Wainwright now lives in New York City and returns to his hometown just once or twice a year So what does he miss most? "I'd love to have Montreal bagels delivered to me. They're much better than New York bagels. That and a good poutine [a slightly declasse Quebecois dish of french fries, gravy, and curd cheese]. I can dig into a good poutine."
His advice to would be Montrealers? Don't miss Old Montreal ("It's like going to Prague for two seconds, and it's absolutely gorgeous in the winter"); try to speak French ("They kind of appreciate it, and then they'll speak English"); and go ahead and cut loose ("If you want to really party and have a crazy time, you've come to the right place").
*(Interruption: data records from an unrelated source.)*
- (3S)-3-Hydroxyadipyl-CoA <=> 3-Oxoadipyl-CoA. (3S)-3-Hydroxyadipyl-CoA + NAD+ <=> 3-Oxoadipyl-CoA + NADH + H+ (R06941, EC 1.1.1.157, 1.1.1.35). Catalysed by 3-hydroxyacyl-CoA dehydrogenase: fadB4, fadB2; 3-hydroxybutyryl-CoA dehydrogenase: fadB4, fadB2, UL81_02750, UL81_02960.
- Acetate <=> Acetyl-CoA. ATP + Acetate + CoA <=> AMP + Diphosphate + Acetyl-CoA (R00235, EC 6.2.1.1). Catalysed by acetyl-CoA synthetase: UL81_04025.
- Formate + Tetrahydrofolate <=> 10-Formyltetrahydrofolate. Tetrahydrofolate + Formate + ATP <=> ADP + Orthophosphate + 10-Formyltetrahydrofolate (R00943, EC 6.3.4.3). Catalysed by formate--tetrahydrofolate ligase: fhs (UL81_06025).
- 10-Formyltetrahydrofolate <=> 5,10-Methenyltetrahydrofolate. 5,10-Methenyltetrahydrofolate + H2O <=> 10-Formyltetrahydrofolate + H+ (R01655, EC 3.5.4.9). Catalysed by methylenetetrahydrofolate dehydrogenase (NADP+) / methenyltetrahydrofolate cyclohydrolase: folD (UL81_02265).
- 5,10-Methenyltetrahydrofolate <=> 5,10-Methylenetetrahydrofolate. 5,10-Methylenetetrahydrofolate + NADP+ <=> 5,10-Methenyltetrahydrofolate + NADPH (R01220, EC 1.5.1.5). Catalysed by methylenetetrahydrofolate dehydrogenase (NADP+) / methenyltetrahydrofolate cyclohydrolase: folD.
- 5,10-Methylenetetrahydrofolate <=> 5-Methyltetrahydrofolate. 5-Methyltetrahydrofolate + NAD+ <=> 5,10-Methylenetetrahydrofolate + NADH + H+ (R07168, EC 1.5.1.54). Catalysed by methylenetetrahydrofolate reductase (NADH): UL81_00150.
- (2R)-3-Sulfolactate <=> 3-Sulfopyruvate. (2R)-3-Sulfolactate + NAD+ <=> 3-Sulfopyruvate + NADH + H+ (R07136, EC 1.1.1.37). Catalysed by malate dehydrogenase: mdh.
- L-Aspartate <=> 4-Phospho-L-aspartate. ATP + L-Aspartate <=> ADP + 4-Phospho-L-aspartate (R00480, EC 2.7.2.4). Catalysed by aspartate kinase: lysC (UL81_00855).
- 4-Phospho-L-aspartate <=> L-Aspartate 4-semialdehyde. L-Aspartate 4-semialdehyde + Orthophosphate + NADP+ <=> 4-Phospho-L-aspartate + NADPH + H+ (R02291, EC 1.2.1.11). Catalysed by aspartate-semialdehyde dehydrogenase: asd (UL81_00860).
- Ascorbate <=> L-Ascorbate 6-phosphate. Protein N(pi)-phospho-L-histidine + Ascorbate <=> Protein histidine + L-Ascorbate 6-phosphate (R07671, EC 2.7.1.194). Catalysed by ascorbate PTS system EIIA or EIIAB component: UL81_02860; ascorbate PTS system EIIC component: ulaA (UL81_02865), UL81_09360.
- 3-Oxopropanoate <=> Acetyl-CoA. 3-Oxopropanoate + CoA + NAD+ <=> Acetyl-CoA + CO2 + NADH + H+ (R00705, EC 1.2.1.18, 1.2.1.27). Catalysed by malonate-semialdehyde dehydrogenase (acetylating) / methylmalonate-semialdehyde dehydrogenase: mmsA (UL81_04055).
- 3-Oxopropanoate <=> Acetyl-CoA. 3-Oxopropanoate + CoA + NADP+ <=> Acetyl-CoA + CO2 + NADPH + H+ (R00706, EC 1.2.1.18). Catalysed by malonate-semialdehyde dehydrogenase (acetylating) / methylmalonate-semialdehyde dehydrogenase: mmsA.
- D-Fructose 6-phosphate <=> D-Fructose 1,6-bisphosphate. ATP + D-Fructose 6-phosphate <=> ADP + D-Fructose 1,6-bisphosphate (R00756, EC 2.7.1.11). Catalysed by ATP-dependent phosphofructokinase / diphosphate-dependent phosphofructokinase: pfkA (UL81_05165).
- Nitrate <=> Nitrite. Nitrate + Hydroquinone <=> Nitrite + Quinone + H2O (R09497, EC 1.7.5.1). Catalysed by nitrate reductase / nitrite oxidoreductase, alpha subunit: narG; nitrate reductase / nitrite oxidoreductase, beta subunit: narH; nitrate reductase gamma subunit: narI.
- Succinate <=> Succinyl-CoA. Succinyl-CoA + Acetate <=> Acetyl-CoA + Succinate (R10343, EC 2.8.3.18). Catalysed by succinyl-CoA:acetate CoA-transferase: cat1 (UL81_09605).
- Pyruvate <=> Phosphoenolpyruvate. ATP + Pyruvate <=> ADP + Phosphoenolpyruvate (R00200, EC 2.7.1.40). Catalysed by pyruvate kinase: pyk (UL81_07545).
- Pyruvate <=> Acetyl-CoA. Pyruvate + CoA + NAD+ <=> Acetyl-CoA + CO2 + NADH + H+ (R00209, EC 1.2.1.104). Catalysed by pyruvate dehydrogenase E1 component: aceE (UL81_08295); dihydrolipoyl dehydrogenase: lpd (UL81_01150); pyruvate dehydrogenase E2 component (dihydrolipoyllysine-residue acetyltransferase): sucB (UL81_08010).
- Pyruvate <=> Acetyl-CoA. Acetyl-CoA + Formate <=> CoA + Pyruvate (R00212, EC 2.3.1.54). Catalysed by formate C-acetyltransferase: pflB (UL81_09175).
- Succinate semialdehyde <=> Succinate. Succinate semialdehyde + NAD+ + H2O <=> Succinate + NADH + H+ (R00713, EC 1.2.1.16). Catalysed by succinate-semialdehyde dehydrogenase / glutarate-semialdehyde dehydrogenase: UL81_02695, gabD2, ssdA, UL81_11395.
- Succinate semialdehyde <=> Succinate. Succinate semialdehyde + NADP+ + H2O <=> Succinate + NADPH + H+ (R00714, EC 1.2.1.16, 1.2.1.79). Catalysed by succinate-semialdehyde dehydrogenase / glutarate-semialdehyde dehydrogenase: UL81_02695, gabD2, ssdA, UL81_11395.
- (S)-3-Hydroxybutanoyl-CoA <=> Acetoacetyl-CoA. (S)-3-Hydroxybutanoyl-CoA + NADP+ <=> Acetoacetyl-CoA + NADPH + H+ (R01976, EC 1.1.1.157). Catalysed by 3-hydroxybutyryl-CoA dehydrogenase: fadB4, fadB2, UL81_02750, UL81_02960.
- Oxaloacetate <=> Phosphoenolpyruvate. GTP + Oxaloacetate <=> GDP + Phosphoenolpyruvate + CO2 (R00431, EC 4.1.1.32). Catalysed by phosphoenolpyruvate carboxykinase (GTP): pckG (UL81_10635).
- Oxaloacetate <=> Phosphoenolpyruvate. ITP + Oxaloacetate <=> IDP + Phosphoenolpyruvate + CO2 (R00726, EC 4.1.1.32). Catalysed by phosphoenolpyruvate carboxykinase (GTP): pckG.
- L-Glutamate <=> L-Glutamine. 2 L-Glutamate + NADP+ <=> L-Glutamine + 2-Oxoglutarate + NADPH + H+ (R00114, EC 1.4.1.13). Catalysed by glutamate synthase (NADPH) large chain: gltB; glutamate synthase (NADPH) small chain: gltD.
- 2-Oxoglutarate <=> Succinyl-CoA. 2-Oxoglutarate + CoA + NAD+ <=> Succinyl-CoA + CO2 + NADH + H+ (R08549, EC 1.2.1.105). Catalysed by dihydrolipoyl dehydrogenase: lpd; multifunctional 2-oxoglutarate metabolism enzyme: odhA (UL81_04620).
- 4-Aminobutanoate <=> Succinate semialdehyde. 4-Aminobutanoate + 2-Oxoglutarate <=> Succinate semialdehyde + L-Glutamate (R01648, EC 2.6.1.19). Catalysed by 4-aminobutyrate aminotransferase / (S)-3-amino-2-methylpropionate transaminase / 5-aminovalerate transaminase: gabT.
- L-Glutamate <=> L-Glutamyl-tRNA(Glu). tRNA(Glu) + L-Glutamate + ATP <=> L-Glutamyl-tRNA(Glu) + Diphosphate + AMP (R05578, EC 6.1.1.17). Catalysed by glutamyl-tRNA synthetase: gluQ (UL81_00775), gltX (UL81_05345).
- L-Glutamyl-tRNA(Glu) <=> (S)-4-Amino-5-oxopentanoate. L-Glutamyl-tRNA(Glu) + NADPH + H+ <=> (S)-4-Amino-5-oxopentanoate + tRNA(Glu) + NADP+ (R04109, EC 1.2.1.70). Catalysed by glutamyl-tRNA reductase: hemA (UL81_01315).
- (S)-4-Amino-5-oxopentanoate <=> 5-Aminolevulinate. 5-Aminolevulinate <=> (S)-4-Amino-5-oxopentanoate (R02272, EC 5.4.3.8). Catalysed by glutamate-1-semialdehyde 2,1-aminomutase: hemL (UL81_01370).
- 5-Aminolevulinate <=> Porphobilinogen. 2 5-Aminolevulinate <=> Porphobilinogen + 2 H2O (R00036, EC 4.2.1.24). Catalysed by porphobilinogen synthase: hemB (UL81_01330).
- Porphobilinogen <=> Hydroxymethylbilane. 4 Porphobilinogen + H2O <=> Hydroxymethylbilane + 4 Ammonia (R00084, EC 2.5.1.61). Catalysed by hydroxymethylbilane synthase: hemC (UL81_01320).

Rufus's top picks for Montreal
(1) "Miami (3831 St. Laurent, 514-845-2300) is a typical dive bar with a crummy pool table and bad art. I basically had my comeuppance there. I learned how to drink there and keep my balance. There are a lot of disenfranchised youth who hang out--people who are so-called artists. There's a very small terrace in the back that nonetheless has a lot of charm."
(2) "There was a place I played a lot called Cafe Sarajevo (2080 Clark, 514-284-5629)--it's a bar that's run by this incredible survivor named Osman. He's had about four or five wives, and they all still sort of work there. I used to play there and sing every weekend--it's where I got my chops. It's interesting because a lot of the people who hung out there were refugees from the Bosnian war. So they were a pretty tough audience."
(3) "Notre-Dame Street, which is down in the English part of town, is full of the most incredible antique and thrift shops, including the Salvation Army. I wrote a song on my first record called 'Sally Ann,' which is actually the Canadian abbreviation for Salvation Army. You can get some beautiful deals down there--like huge Victorian fireplaces."
(4) "Mado's (1115 St. Catherine, 514-525-7566) is a bar run by a drag queen named Mado who was once very famous in Montreal. She'd recount her adventures, all the time knocking back shooters and getting extremely drunk but always maintaining a superior wit. It's very postmodern drag--that kind of drag that has been delivered from the Barbra Streisand imitations. There are always a lot of cute boys there."
(5) "There's another place called Unity II (1171 St. Catherine, 514-523-4429), which is a big gay club abounding with beautiful French-Canadian suburbanites. They're the type of people you don't see on the street every day--you're always like, where the hell did these people come from? It has a beautiful roof terrace that overlooks the whole gay village."
(6) "The mountain (Mount Royal Park), in the middle of the city, is amazing. You can get everything from Haitian voodoo stuff with chickens tied up in trees to weird hippie bong people. It also has this gorgeous Protestant cemetery that looks exactly like something from Edward Gorey. In 'In My Arms' I wrote About 'looking at hospitals Victorian." Right next to the park is that hospital. It looks like an ominous haunted Victorian building."